Je précise : tout ça ne se fait pas en un clic. Selon l’émulateur, il faut ajuster les backends graphiques, activer ou non certains hacks, jouer avec les résolutions internes. Une fois que j’ai pris une soirée entière pour tout peaufiner, j’ai pu ensuite lancer les jeux comme s’ils étaient natifs.

Pour le PC, via des solutions type Gamehub / Gamenative, c’est jouable, mais plus capricieux. Sur le modèle standard, certains jeux streamés ou virtualisés avaient des micro-saccades quand je montais trop les réglages. Si ton idée, c’est de faire tourner pas mal de trucs PC de cette façon, le modèle Pro, avec plus de RAM, me paraît presque obligatoire pour garder une expérience fluide.

Limitation notable : ne compte pas sur l’émulation Xbox. Entre la complexité de l’architecture et les limites actuelles des émulateurs sur Android, j’ai vite abandonné l’idée. La Thor brille sur tout ce qui est PlayStation, Nintendo, portables et machines 32/64 bits, mais pas sur la galaxie Xbox.

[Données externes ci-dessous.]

Porphyrin metabolism - Staphylococcus xylosus SMQ-121
KEGG pathway sxl00860
Organism: Staphylococcus xylosus SMQ-121 (Prokaryotes > Bacteria > Bacilli > Staphylococcus)
Class: Metabolism > Metabolism of cofactors and vitamins

Porphyrins are a group of chemical compounds with the backbone ring structure consisting of four linked pyrrole units. Metal complexes of porphyrins, as well as those of corrinoids with the one-carbon shorter ring structure, play important biological roles. They include iron-containing heme, magnesium-containing chlorophyll, nickel-containing coenzyme F430 and cobalt-containing cobamide (such as vitamin B12 coenzyme) as shown in this map.

## Heme biosynthesis, bacteria, glutamyl-tRNA => coproporphyrin III => heme (module M00926, complete in this genome)
Step 1: L-Glutamyl-tRNA(Glu) => (S)-4-Amino-5-oxopentanoate. L-Glutamyl-tRNA(Glu) + NADPH + H+ <=> (S)-4-Amino-5-oxopentanoate + tRNA(Glu) + NADP+ (R04109, EC 1.2.1.70). Catalysed by glutamyl-tRNA reductase: SXYLSMQ121_1131.
Step 2: (S)-4-Amino-5-oxopentanoate => 5-Aminolevulinate. 5-Aminolevulinate <=> (S)-4-Amino-5-oxopentanoate (R02272, EC 5.4.3.8). Catalysed by glutamate-1-semialdehyde 2,1-aminomutase: SXYLSMQ121_0964, SXYLSMQ121_1136.
Step 3: 5-Aminolevulinate => Porphobilinogen. 2 5-Aminolevulinate <=> Porphobilinogen + 2 H2O (R00036, EC 4.2.1.24). Catalysed by porphobilinogen synthase: SXYLSMQ121_1135.
Step 4: Porphobilinogen => Hydroxymethylbilane. 4 Porphobilinogen + H2O <=> Hydroxymethylbilane + 4 Ammonia (R00084, EC 2.5.1.61). Catalysed by hydroxymethylbilane synthase: SXYLSMQ121_1133.
Step 5: Hydroxymethylbilane => Uroporphyrinogen III. Hydroxymethylbilane <=> Uroporphyrinogen III + H2O (R03165, EC 4.2.1.75). Catalysed by uroporphyrinogen-III synthase: SXYLSMQ121_1134.
Step 6: Uroporphyrinogen III => Coproporphyrinogen III. Uroporphyrinogen III <=> Coproporphyrinogen III + 4 CO2 (R03197, EC 4.1.1.37). Catalysed by uroporphyrinogen decarboxylase: SXYLSMQ121_1003.
Step 7: Coproporphyrinogen III => Coproporphyrin III. Coproporphyrinogen III + 3 Oxygen <=> Coproporphyrin III + 3 Hydrogen peroxide (R04178, EC 1.3.3.15). Catalysed by protoporphyrinogen/coproporphyrinogen III oxidase: SXYLSMQ121_1005.
Step 8: Coproporphyrin III => Fe-coproporphyrin III. Fe-coproporphyrin III + 2 H+ <=> Coproporphyrin III + Fe2+ (R11329, EC 4.99.1.9). Catalysed by protoporphyrin/coproporphyrin ferrochelatase: SXYLSMQ121_1004.
Step 9: Fe-coproporphyrin III => Heme. Fe-coproporphyrin III + 2 Hydrogen peroxide <=> Heme + 2 CO2 + 4 H2O (R11522, EC 1.3.98.5). Catalysed by hydrogen peroxide-dependent heme synthase: SXYLSMQ121_2109.

## Siroheme biosynthesis, glutamyl-tRNA => siroheme (module M00846, complete in this genome)
Step 1: L-Glutamyl-tRNA(Glu) => (S)-4-Amino-5-oxopentanoate. Reaction R04109 (SXYLSMQ121_1131), as in step 1 of module M00926.
Step 2: (S)-4-Amino-5-oxopentanoate => 5-Aminolevulinate. Reaction R02272 (SXYLSMQ121_0964, SXYLSMQ121_1136), as in step 2 of module M00926.
Step 3: 5-Aminolevulinate => Porphobilinogen. Reaction R00036 (SXYLSMQ121_1135), as in step 3 of module M00926.
Step 4: Porphobilinogen => Hydroxymethylbilane. Reaction R00084 (SXYLSMQ121_1133), as in step 4 of module M00926.
Step 5: Hydroxymethylbilane => Uroporphyrinogen III. Reaction R03165 (SXYLSMQ121_1134), as in step 5 of module M00926.
Step 6: Uroporphyrinogen III => Precorrin 2. 2 S-Adenosyl-L-methionine + Uroporphyrinogen III <=> 2 S-Adenosyl-L-homocysteine + Precorrin 2 (R03194, EC 2.1.1.107). Catalysed by uroporphyrin-III C-methyltransferase: SXYLSMQ121_0532, SXYLSMQ121_2461.
Step 7: Precorrin 2 => Sirohydrochlorin. Precorrin 2 + NAD+ <=> Sirohydrochlorin + NADH + H+ (R03947, EC 1.3.1.76). Catalysed by precorrin-2 dehydrogenase: SXYLSMQ121_0529, SXYLSMQ121_2459.
Step 8: Sirohydrochlorin => Siroheme. Siroheme + 2 H+ <=> Fe2+ + Sirohydrochlorin (R02864, EC 4.99.1.4). Catalysed by sirohydrochlorin ferrochelatase: SXYLSMQ121_2460.

## Heme biosynthesis, plants and bacteria, glutamate => heme (module M00121, partly present)
Step 1: L-Glutamate => L-Glutamyl-tRNA(Glu). Reaction R05578. No gene of this genome is placed on this step.
Step 2: L-Glutamyl-tRNA(Glu) => (S)-4-Amino-5-oxopentanoate. Reaction R04109 (SXYLSMQ121_1131), as in step 1 of module M00926.
Step 3: (S)-4-Amino-5-oxopentanoate => 5-Aminolevulinate. Reaction R02272 (SXYLSMQ121_0964, SXYLSMQ121_1136), as in step 2 of module M00926.
Step 4: 5-Aminolevulinate => Porphobilinogen. Reaction R00036 (SXYLSMQ121_1135), as in step 3 of module M00926.
Step 5: Porphobilinogen => Hydroxymethylbilane. Reaction R00084 (SXYLSMQ121_1133), as in step 4 of module M00926.
Step 6: Hydroxymethylbilane => Uroporphyrinogen III. Reaction R03165 (SXYLSMQ121_1134), as in step 5 of module M00926.
Step 7: Uroporphyrinogen III => Coproporphyrinogen III. Reaction R03197 (SXYLSMQ121_1003), as in step 6 of module M00926.
Step 8: Coproporphyrinogen III => Protoporphyrinogen IX. Reaction R03220 or R06895. No gene of this genome is placed on this step.
Step 9: Protoporphyrinogen IX => Protoporphyrin. Protoporphyrinogen IX + 3 Oxygen <=> Protoporphyrin + 3 Hydrogen peroxide (R03222, EC 1.3.3.4). Catalysed by protoporphyrinogen/coproporphyrinogen III oxidase: SXYLSMQ121_1005.
Step 10: Protoporphyrin => Heme. Protoporphyrin + Fe2+ <=> Heme + 2 H+ (R00310, EC 4.98.1.1). Catalysed by protoporphyrin/coproporphyrin ferrochelatase: SXYLSMQ121_1004.

## Further reactions
  Sirohydrochlorin => Cobalt-sirohydrochlorin. Sirohydrochlorin + Cobalt ion <=> Cobalt-sirohydrochlorin + 2 H+ (R05807, EC 4.99.1.3). Catalysed by sirohydrochlorin cobaltochelatase: SXYLSMQ121_0528.
  Uroporphyrinogen I => Coproporphyrinogen I. Uroporphyrinogen I <=> Coproporphyrinogen I + 4 CO2 (R04972, EC 4.1.1.37). Catalysed by uroporphyrinogen decarboxylase: SXYLSMQ121_1003.
  Bilirubin beta-diglucuronide => D-Urobilinogen. Bilirubin beta-diglucuronide + 2 H2O + 3 Reduced acceptor <=> D-Urobilinogen + 2 D-Glucuronate + 3 Acceptor (R04979, EC 3.2.1.31). Catalysed by beta-glucuronidase: SXYLSMQ121_0441.
  Heme => Heme O. Heme + H2O + trans,trans-Farnesyl diphosphate <=> Heme O + Diphosphate (R07411, EC 2.5.1.141). Catalysed by heme o synthase: SXYLSMQ121_1676.
  Heme O => Heme A. Heme O + H2O + 2 Acceptor <=> Heme A + 2 Reduced acceptor (R07412, EC 1.17.99.9). Catalysed by heme a synthase: SXYLSMQ121_1677.
  Heme => 5-Oxo-delta-bilirubin + Fe2+. Heme + 5 Reduced acceptor + 4 Oxygen <=> 5-Oxo-delta-bilirubin + Fe2+ + Formaldehyde + 5 Acceptor + 4 H2O (R10468, EC 1.14.99.48). Catalysed by heme oxygenase (staphylobilin-producing): SXYLSMQ121_0745.

## Modules complete in this genome
  Siroheme biosynthesis, glutamyl-tRNA => siroheme (M00846)
  Heme biosynthesis, bacteria, glutamyl-tRNA => coproporphyrin III => heme (M00926)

Logiciel, launchers et bidouille : le meilleur et le pire de l’Android

Là, la Thor va diviser. Quand tu l’allumes la première fois, ce que tu as… c’est grosso modo un Android “phone” vaguement customisé. Les applis de base, le Play Store si tu le configures, et c’est tout. Pas de front-end d’émulation prêt à l’emploi, pas de belle bibliothèque de jaquettes façon console virtuelle.

Personnellement, j’ai adoré. J’ai passé une soirée entière à :

  • Tester plusieurs launchers orientés gaming.
  • Organiser mes systèmes par plateformes, avec icônes custom.
  • Modifier quelques fichiers de config à la main pour harmoniser les chemins d’accès.
  • Assign­er des profils de performance différents selon les applis (émulation lourde vs vieux jeux 16 bits).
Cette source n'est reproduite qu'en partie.